I think in very positive ways… Today, for instance, I started my morning welcoming transfer students — many from community colleges, some from other universities in the state and the region and the nation — to Western Michigan University.

And, again, our goal and our responsibility is that people make those decisions for a variety of reasons. We’re proud that they have selected us, but we also want to make sure that we know that wherever they have come from, that we also are very supportive in recognizing prior academic success and the courses they’ve taken and making sure that the transitions for them go well. And that if there are things that we do here that are different from what they experienced wherever they were, that we try to ease that pathway so that they feel on very good ground and familiar ground on day one.

5. Is there anything you’d like to add about the value of these partnerships for the University’s reach and the importance of these partnerships for non-traditional students’ access and success?

Let me just end with the theme that I think is the most important theme. Perhaps this is based in my own life experiences after many, many years in higher education; at times, we have allowed our institutional pride [to] create barriers that are not necessarily in the best interest of the student.

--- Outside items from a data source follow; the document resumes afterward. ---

457389.0 (lanl/friendlyNets): genome-scale metabolic model of Bacteroides sp. 3_1_13
File 457389.0.xml in the GitHub repository lanl/friendlyNets.

The model has 1132 reactions, 1074 metabolites and 822 genes. Metabolites by compartment: cytosol 989, extracellular space 85.
The model file names no subsystems; reactions are grouped by the subsystem or pathway that their identifiers have in BiGG, VMH, KEGG or MetaCyc.

Subsystems (reactions, genes):
- Reactions with no subsystem: 219, 237
- Transport: 97, 84
- Exchange and demand reactions: 88, 0
- Purine metabolism: 64, 49
- Pyrimidine metabolism: 57, 32
- Fatty acid biosynthesis: 36, 25
- Porphyrin and chlorophyll metabolism: 33, 18
- Glycine, serine and threonine metabolism: 23, 25
- Alanine, aspartate and glutamate metabolism: 21, 35
- Lipopolysaccharide biosynthesis: 19, 17
- Pentose and glucuronate interconversions: 18, 19
- Phenylalanine, tyrosine and tryptophan biosynthesis: 18, 16
- Fructose and mannose metabolism: 17, 16
- Arginine and proline metabolism: 16, 14
- Cysteine and methionine metabolism: 15, 18
- Glycolysis / Gluconeogenesis: 15, 19
- Nicotinate and nicotinamide metabolism: 15, 15
- Folate biosynthesis: 14, 15
- Histidine metabolism: 14, 13
- Lysine biosynthesis: 14, 11
- Terpenoid backbone biosynthesis: 13, 8
- Amino sugar and nucleotide sugar metabolism: 13, 19
- Valine, leucine and isoleucine biosynthesis: 13, 10
- Pantothenate and CoA biosynthesis: 12, 7
- Pentose phosphate pathway: 12, 13
- Ubiquinone and other terpenoid-quinone biosynthesis: 12, 11
- Starch and sucrose metabolism: 10, 23
- Vitamin B6 metabolism: 10, 7
- Citrate cycle (TCA cycle): 10, 16
- Riboflavin metabolism: 10, 5
- One carbon pool by folate: 10, 8
- Galactose metabolism: 10, 22
- biotin biosynthesis I: 10, 11
- Thiamine metabolism: 9, 8
- Streptomycin biosynthesis: 8, 18
- Fatty Acid Degradation: 8, 1
- Propanoate metabolism: 8, 11
- Peptidoglycan biosynthesis: 7, 6
- Pyruvate metabolism: 7, 8
- Biotin metabolism: 7, 6
- Valine, leucine and isoleucine degradation: 6, 8
- Glyoxylate and dicarboxylate metabolism: 5, 5
- superpathway of chorismate metabolism: 4, 3
- Methane metabolism: 4, 5
- Glycerophospholipid metabolism: 4, 7
- Nitrogen metabolism: 4, 4
- Phenylalanine metabolism: 3, 7
- Carbon fixation in photosynthetic organisms: 3, 3
- Tryptophan metabolism: 3, 2
- D-Glutamine and D-glutamate metabolism: 3, 3
- ubiquinol-8 biosynthesis (eukaryotic): 3, 0
- Taurine and hypotaurine metabolism: 2, 2
- Inositol phosphate metabolism: 2, 1
- Aminobenzoate degradation: 2, 5
- Lipoic acid metabolism: 2, 1
- Lysine degradation: 2, 1
- Butanoate metabolism: 2, 6
- Glutathione metabolism: 2, 3
- ATP biosynthesis: 2, 9
- D-Alanine metabolism: 2, 2
- aerobic respiration I (cytochrome c): 2, 4
- beta-Alanine metabolism: 2, 2
- long-chain fatty acid activation: 2, 5
- Glycerolipid metabolism: 2, 1
- superpathway of fucose and rhamnose degradation: 2, 2
- thiazole biosynthesis II (aerobic bacteria): 2, 2
- Lipid A-core biosynthesis (E. coli K-12): 2, 0
- superpathway of fatty acid biosynthesis II (plant): 2, 0
- L-histidine degradation II: 2, 0
- L-methionine biosynthesis I: 2, 0
- superpathway of (Kdo)2-lipid A biosynthesis: 1, 1
- D-arabinose degradation II: 1, 2
- 2-deoxy-D-glucose 6-phosphate degradation: 1, 1
- spermine and spermidine degradation I: 1, 1
- poly(ribitol phosphate) wall teichoic acid biosynthesis I (B. subtilis): 1, 1
- L-lysine biosynthesis I: 1, 1
- superoxide radicals degradation: 1, 1
- choline-O-sulfate degradation: 1, 4
- rubber biosynthesis: 1, 1
- heterolactic fermentation: 1, 1
- Tyrosine metabolism: 1, 1
- superpathway of methylglyoxal degradation: 1, 1
- vancomycin resistance I: 1, 1
- acetoin degradation: 1, 1
- Sulfur metabolism: 1, 7
- phenylmercury acetate degradation: 1, 2
- Carotenoid biosynthesis: 1, 1
- Benzoate degradation: 1, 1
- pyruvate to cytochrome bo oxidase electron transfer: 1, 1
- Styrene degradation: 1, 1
- trehalose biosynthesis I: 1, 1
- 9-decynoate biosynthesis: 1, 3
- muropeptide degradation: 1, 1
- sedoheptulose bisphosphate bypass: 1, 2
- superpathway of purine nucleotides de novo biosynthesis II: 1, 1
- pentose phosphate pathway (oxidative branch) I: 1, 1
- Sphingolipid metabolism: 1, 1
- thiamine diphosphate biosynthesis I (E. coli): 1, 1
- biotin biosynthesis II: 1, 1
- thiazole biosynthesis I (facultative anaerobic bacteria): 1, 1
- pyruvate fermentation to acetate and lactate I: 1, 1
- methylerythritol phosphate pathway I: 1, 1
- lipoate biosynthesis and incorporation III (Bacillus): 1, 1
- glycogen degradation I: 1, 1
- L-lysine degradation VII: 1, 0
- pyridoxal 5'-phosphate biosynthesis II: 1, 0
- fatty acid elongation -- saturated: 1, 0
- L-histidine degradation V: 1, 0
- mixed acid fermentation: 1, 0
- L-cysteine degradation II: 1, 0

Biomass reaction biomass: 0.00280616 Heme + 0.00280616 Siroheme + 0.0250106 core oligosaccharide lipid A + 0.00280616 Ca2+ + 0.0311453 Stearoylcardiolipin (B. subtilis) + 0.00280616 Calomide + 0.00280616 Tetrahydrofolate + 0.00280616 Ubiquinone-8 + 0.00280616 Fe2+ + 0.0250106 Peptidoglycan polymer (n subunits) + 0.00280616 Menaquinone 8 + 0.00280616 Riboflavin + 0.00280616 NAD + 40.1102 ATP + 0.219088 L-Glutamate + 0.0908319 UTP + 0.00280616 FMN + 0.00280616 Spermidine + 0.00280616 CoA + 0.0311453 phosphatidylethanolamine dioctadecanoyl + 0.0311453 Phosphatidylglycerol dioctadecanoyl + 0.00280616 Sulfate + 0.427934 L-Alanine + DNA replication + 0.00280616 Mn2+ + 0.00280616 Zn2+ + 0.211073 L-Threonine + 0.00280616 10-Formyltetrahydrofolate + 0.00280616 Pyridoxal phosphate + 0.00280616 BIOT + 0.00280616 ACP + 0.246697 L-Arginine + 0.00280616 S-Adenosyl-L-methionine + 0.0157642 TTP + Protein biosynthesis + 0.135407 GTP + 0.375389 L-Leucine + 0.00280616 GSH + 0.00280616 Co2+ + 0.00280616 Cu2+ + 0.200831 L-Aspartate + 0.184355 L-Proline + 0.0841036 CTP + 0.00280616 2-Demethylmenaquinone 8 + 0.241799 L-Isoleucine + 0.219088 L-Glutamine + 0.00280616 NADP + 0.00280616 5-Methyltetrahydrofolate + 0.50987 Glycine + 0.154519 L-Phenylalanine + RNA transcription + 0.00280616 Putrescine + 0.0162769 dCTP + 0.200831 L-Asparagine + 0.127801 L-Methionine + 0.00280616 UDP-N-acetylglucosamine + 0.0157642 dATP + 0.00280616 Cl- + 0.352233 L-Valine + 0.0250106 Bactoprenyl diphosphate + 0.120677 L-Tyrosine + 0.0472019 L-Tryptophan + 0.0162769 dGTP + 0.00280616 fe3 + 0.0761465 L-Cysteine + 0.00280616 TPP + 0.0792636 L-Histidine + 35.5403 H2O + 0.00280616 FAD + 0.179456 L-Serine + 0.00280616 K+ + 0.285438 L-Lysine + 0.00280616 Mg => 0.00280616 apo-ACP + Biomass + 40 ADP + 40 H+ + 0.4846 PPi + 39.9972 Phosphate + 0.00280616 Dimethylbenzimidazole + 0.0250106 Peptidoglycan polymer (n-1 subunits) + 0.00280616 Cobinamide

I’m very pleased, for instance, that we are now acknowledging when we look at graduation rates that while, traditionally, we always looked at graduation rates in higher [education] from the cohort of students who entered in that freshmen year and how many at the end of six years actually graduated, but now, more and more, people are recognizing — including the federal government — that, “Wait a minute. If a student started with us and had a good academic record and chose for some reason to transfer somewhere else but still complete in six years, should we not all celebrate that?”

We shouldn’t feel bad about that. We served that student well from the time that they were here and, for a variety of reasons, they made a decision to go somewhere else. But the good message is that they completed somewhere else and that we were part of that success. And, collectively, we ought to all feel really good about that.